Directions: When the word "residue" shows up in a line of the data below, copy that whole line.

Data:
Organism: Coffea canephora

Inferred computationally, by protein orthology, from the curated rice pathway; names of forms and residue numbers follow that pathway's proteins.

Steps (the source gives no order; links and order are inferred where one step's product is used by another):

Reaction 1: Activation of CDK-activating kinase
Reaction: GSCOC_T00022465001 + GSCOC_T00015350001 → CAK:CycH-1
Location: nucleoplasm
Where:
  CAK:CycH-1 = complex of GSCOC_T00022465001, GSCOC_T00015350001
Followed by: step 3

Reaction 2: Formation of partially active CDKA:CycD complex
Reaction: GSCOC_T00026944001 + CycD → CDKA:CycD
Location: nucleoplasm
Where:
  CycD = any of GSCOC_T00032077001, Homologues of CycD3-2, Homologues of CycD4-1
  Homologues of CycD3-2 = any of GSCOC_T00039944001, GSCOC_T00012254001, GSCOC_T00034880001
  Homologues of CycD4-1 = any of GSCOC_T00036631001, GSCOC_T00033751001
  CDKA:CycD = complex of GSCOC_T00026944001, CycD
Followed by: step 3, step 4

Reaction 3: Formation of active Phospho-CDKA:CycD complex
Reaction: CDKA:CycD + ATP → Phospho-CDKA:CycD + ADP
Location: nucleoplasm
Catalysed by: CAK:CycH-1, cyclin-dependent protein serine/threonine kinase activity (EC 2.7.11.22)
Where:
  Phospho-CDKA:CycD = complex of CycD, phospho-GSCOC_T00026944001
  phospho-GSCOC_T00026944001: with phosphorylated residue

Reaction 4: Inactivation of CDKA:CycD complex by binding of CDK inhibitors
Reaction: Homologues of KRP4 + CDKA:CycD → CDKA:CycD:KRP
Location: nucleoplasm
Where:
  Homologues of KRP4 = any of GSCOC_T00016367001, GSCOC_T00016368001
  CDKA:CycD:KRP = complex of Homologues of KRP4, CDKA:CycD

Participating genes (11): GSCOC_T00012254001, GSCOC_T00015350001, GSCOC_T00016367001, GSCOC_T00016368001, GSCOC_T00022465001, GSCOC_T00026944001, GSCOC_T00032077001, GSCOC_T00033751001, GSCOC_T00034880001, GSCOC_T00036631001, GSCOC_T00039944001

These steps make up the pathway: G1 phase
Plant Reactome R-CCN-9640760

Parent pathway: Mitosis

Task solution:
Inferred computationally, by protein orthology, from the curated rice pathway; names of forms and residue numbers follow that pathway's proteins.
  phospho-GSCOC_T00026944001: with phosphorylated residue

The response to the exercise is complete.